## Stored items from a collection
********

# Porphyrin metabolism - Lactococcus garvieae ATCC 49156
KEGG pathway lgr00860
Organism: Lactococcus garvieae ATCC 49156 (Prokaryotes > Bacteria > Bacilli > Lactococcus)
Class: Metabolism > Metabolism of cofactors and vitamins

Porphyrins are a group of chemical compounds with the backbone ring structure consisting of four linked pyrrole units. Metal complexes of porphyrins, as well as those of corrinoids with the one-carbon shorter ring structure, play important biological roles. They include iron-containing heme, magnesium-containing chlorophyll, nickel-containing coenzyme F430 and cobalt-containing cobamide (such as vitamin B12 coenzyme) as shown in this map.

## Reactions
- Protoporphyrin => Heme. Protoporphyrin + Fe2+ <=> Heme + 2 H+ (R00310, EC 4.98.1.1). Catalysed by protoporphyrin/coproporphyrin ferrochelatase: LCGT_1655.
- Coproporphyrin III => Fe-coproporphyrin III. Fe-coproporphyrin III + 2 H+ <=> Coproporphyrin III + Fe2+ (R11329, EC 4.99.1.9). Catalysed by protoporphyrin/coproporphyrin ferrochelatase: LCGT_1655.
Fatty acid biosynthesis, initiation (module M00082, complete in this genome)
(1) Acetyl-CoA => Malonyl-CoA. ATP + Acetyl-CoA + HCO3- <=> ADP + Orthophosphate + Malonyl-CoA (R00742, EC 6.4.1.2). Catalysed by acetyl-CoA carboxylase, biotin carboxylase subunit: Glo7428_1859; acetyl-CoA carboxylase carboxyl transferase subunit alpha: Glo7428_0152; acetyl-CoA carboxylase carboxyl transferase subunit beta: Glo7428_2648; acetyl-CoA carboxylase biotin carboxyl carrier protein: Glo7428_0598.
(2) Malonyl-CoA => Malonyl-[acyl-carrier protein]. Malonyl-CoA + Acyl-carrier protein <=> CoA + Malonyl-[acyl-carrier protein] (R01626, EC 2.3.1.39). Catalysed by [acyl-carrier-protein] S-malonyltransferase: Glo7428_3465.
(3) From the substrate of step 1: Acetyl-CoA => Acetyl-[acyl-carrier protein]. Reaction R01624. No gene of this genome is placed on this step.
(4) Acetyl-[acyl-carrier protein] + Malonyl-[acyl-carrier protein] => Acetoacetyl-[acp]. Reaction R04355 (Glo7428_1372, Glo7428_2232), as in step 1 of module M00083.
* Alternative to steps 3-4: Acetyl-CoA + Malonyl-[acyl-carrier protein] => Acetoacetyl-[acp]. Acetyl-CoA + Malonyl-[acyl-carrier protein] <=> Acetoacetyl-[acp] + CoA + CO2 (R10707, EC 2.3.1.180). Catalysed by 3-oxoacyl-[acyl-carrier-protein] synthase III: Glo7428_3464.

Further reactions
* Hexadecanoic acid => Palmitoyl-CoA. ATP + Hexadecanoic acid + CoA <=> AMP + Palmitoyl-CoA + Diphosphate (R01280, EC 6.2.1.3). Catalysed by long-chain-fatty-acid---CoA ligase: Glo7428_1327, Glo7428_3258.
* Hexadecanoyl-[acp] => 3-Oxostearoyl-[acp]. Hexadecanoyl-[acp] + Malonyl-[acyl-carrier protein] <=> 3-Oxostearoyl-[acp] + Acyl-carrier protein + CO2 (R07762, EC 2.3.1.179). Catalysed by 3-oxoacyl-[acyl-carrier-protein] synthase II: Glo7428_1372, Glo7428_2232.
* 3-Oxostearoyl-[acp] => (3R)-3-Hydroxyoctadecanoyl-[acyl-carrier protein]. 3-Oxostearoyl-[acp] + NADPH + H+ <=> (3R)-3-Hydroxyoctadecanoyl-[acyl-carrier protein] + NADP+ (R07763, EC 1.1.1.100). Catalysed by 3-oxoacyl-[acyl-carrier protein] reductase: Glo7428_0237, Glo7428_3755, Glo7428_3949.
* (3R)-3-Hydroxyoctadecanoyl-[acyl-carrier protein] => (2E)-Octadecenoyl-[acp]. (3R)-3-Hydroxyoctadecanoyl-[acyl-carrier protein] <=> (2E)-Octadecenoyl-[acp] + H2O (R07764, EC 2.3.1.-, 4.2.1.-). Catalysed by 3-hydroxyacyl-[acyl-carrier-protein] dehydratase: Glo7428_2552.
* (2E)-Octadecenoyl-[acp] => Octadecanoyl-[acyl-carrier protein]. (2E)-Octadecenoyl-[acp] + NADH + H+ <=> Octadecanoyl-[acyl-carrier protein] + NAD+ (R07765, EC 1.3.1.9). Catalysed by enoyl-[acyl-carrier protein] reductase I: Glo7428_2211.
* Links Stearoyl-CoA and Oleoyl-CoA. Stearoyl-CoA + 2 Ferrocytochrome b5 + Oxygen + 2 H+ <=> Oleoyl-CoA + 2 Ferricytochrome b5 + 2 H2O (R02222, EC 1.14.19.1). Catalysed by stearoyl-CoA desaturase (Delta-9 desaturase): Glo7428_1169.

Modules complete in this genome
* beta-Oxidation, acyl-CoA synthesis (M00086)
* Fatty acid biosynthesis, initiation (M00082)
* Fatty acid biosynthesis, elongation (M00083)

********

What is needed here is an exact transcription of the records above.

## Output of the exercise
# Porphyrin metabolism - Lactococcus garvieae ATCC 49156
KEGG pathway lgr00860
Organism: Lactococcus garvieae ATCC 49156 (Prokaryotes > Bacteria > Bacilli > Lactococcus)
Class: Metabolism > Metabolism of cofactors and vitamins

Porphyrins are a group of chemical compounds with the backbone ring structure consisting of four linked pyrrole units. Metal complexes of porphyrins, as well as those of corrinoids with the one-carbon shorter ring structure, play important biological roles. They include iron-containing heme, magnesium-containing chlorophyll, nickel-containing coenzyme F430 and cobalt-containing cobamide (such as vitamin B12 coenzyme) as shown in this map.

## Reactions
- Protoporphyrin => Heme. Protoporphyrin + Fe2+ <=> Heme + 2 H+ (R00310, EC 4.98.1.1). Catalysed by protoporphyrin/coproporphyrin ferrochelatase: LCGT_1655.
- Coproporphyrin III => Fe-coproporphyrin III. Fe-coproporphyrin III + 2 H+ <=> Coproporphyrin III + Fe2+ (R11329, EC 4.99.1.9). Catalysed by protoporphyrin/coproporphyrin ferrochelatase: LCGT_1655.
Fatty acid biosynthesis, initiation (module M00082, complete in this genome)
(1) Acetyl-CoA => Malonyl-CoA. ATP + Acetyl-CoA + HCO3- <=> ADP + Orthophosphate + Malonyl-CoA (R00742, EC 6.4.1.2). Catalysed by acetyl-CoA carboxylase, biotin carboxylase subunit: Glo7428_1859; acetyl-CoA carboxylase carboxyl transferase subunit alpha: Glo7428_0152; acetyl-CoA carboxylase carboxyl transferase subunit beta: Glo7428_2648; acetyl-CoA carboxylase biotin carboxyl carrier protein: Glo7428_0598.
(2) Malonyl-CoA => Malonyl-[acyl-carrier protein]. Malonyl-CoA + Acyl-carrier protein <=> CoA + Malonyl-[acyl-carrier protein] (R01626, EC 2.3.1.39). Catalysed by [acyl-carrier-protein] S-malonyltransferase: Glo7428_3465.
(3) From the substrate of step 1: Acetyl-CoA => Acetyl-[acyl-carrier protein]. Reaction R01624. No gene of this genome is placed on this step.
(4) Acetyl-[acyl-carrier protein] + Malonyl-[acyl-carrier protein] => Acetoacetyl-[acp]. Reaction R04355 (Glo7428_1372, Glo7428_2232), as in step 1 of module M00083.
* Alternative to steps 3-4: Acetyl-CoA + Malonyl-[acyl-carrier protein] => Acetoacetyl-[acp]. Acetyl-CoA + Malonyl-[acyl-carrier protein] <=> Acetoacetyl-[acp] + CoA + CO2 (R10707, EC 2.3.1.180). Catalysed by 3-oxoacyl-[acyl-carrier-protein] synthase III: Glo7428_3464.

Further reactions
* Hexadecanoic acid => Palmitoyl-CoA. ATP + Hexadecanoic acid + CoA <=> AMP + Palmitoyl-CoA + Diphosphate (R01280, EC 6.2.1.3). Catalysed by long-chain-fatty-acid---CoA ligase: Glo7428_1327, Glo7428_3258.
* Hexadecanoyl-[acp] => 3-Oxostearoyl-[acp]. Hexadecanoyl-[acp] + Malonyl-[acyl-carrier protein] <=> 3-Oxostearoyl-[acp] + Acyl-carrier protein + CO2 (R07762, EC 2.3.1.179). Catalysed by 3-oxoacyl-[acyl-carrier-protein] synthase II: Glo7428_1372, Glo7428_2232.
* 3-Oxostearoyl-[acp] => (3R)-3-Hydroxyoctadecanoyl-[acyl-carrier protein]. 3-Oxostearoyl-[acp] + NADPH + H+ <=> (3R)-3-Hydroxyoctadecanoyl-[acyl-carrier protein] + NADP+ (R07763, EC 1.1.1.100). Catalysed by 3-oxoacyl-[acyl-carrier protein] reductase: Glo7428_0237, Glo7428_3755, Glo7428_3949.
* (3R)-3-Hydroxyoctadecanoyl-[acyl-carrier protein] => (2E)-Octadecenoyl-[acp]. (3R)-3-Hydroxyoctadecanoyl-[acyl-carrier protein] <=> (2E)-Octadecenoyl-[acp] + H2O (R07764, EC 2.3.1.-, 4.2.1.-). Catalysed by 3-hydroxyacyl-[acyl-carrier-protein] dehydratase: Glo7428_2552.
* (2E)-Octadecenoyl-[acp] => Octadecanoyl-[acyl-carrier protein]. (2E)-Octadecenoyl-[acp] + NADH + H+ <=> Octadecanoyl-[acyl-carrier protein] + NAD+ (R07765, EC 1.3.1.9). Catalysed by enoyl-[acyl-carrier protein] reductase I: Glo7428_2211.
* Links Stearoyl-CoA and Oleoyl-CoA. Stearoyl-CoA + 2 Ferrocytochrome b5 + Oxygen + 2 H+ <=> Oleoyl-CoA + 2 Ferricytochrome b5 + 2 H2O (R02222, EC 1.14.19.1). Catalysed by stearoyl-CoA desaturase (Delta-9 desaturase): Glo7428_1169.

Modules complete in this genome
* beta-Oxidation, acyl-CoA synthesis (M00086)
* Fatty acid biosynthesis, initiation (M00082)
* Fatty acid biosynthesis, elongation (M00083)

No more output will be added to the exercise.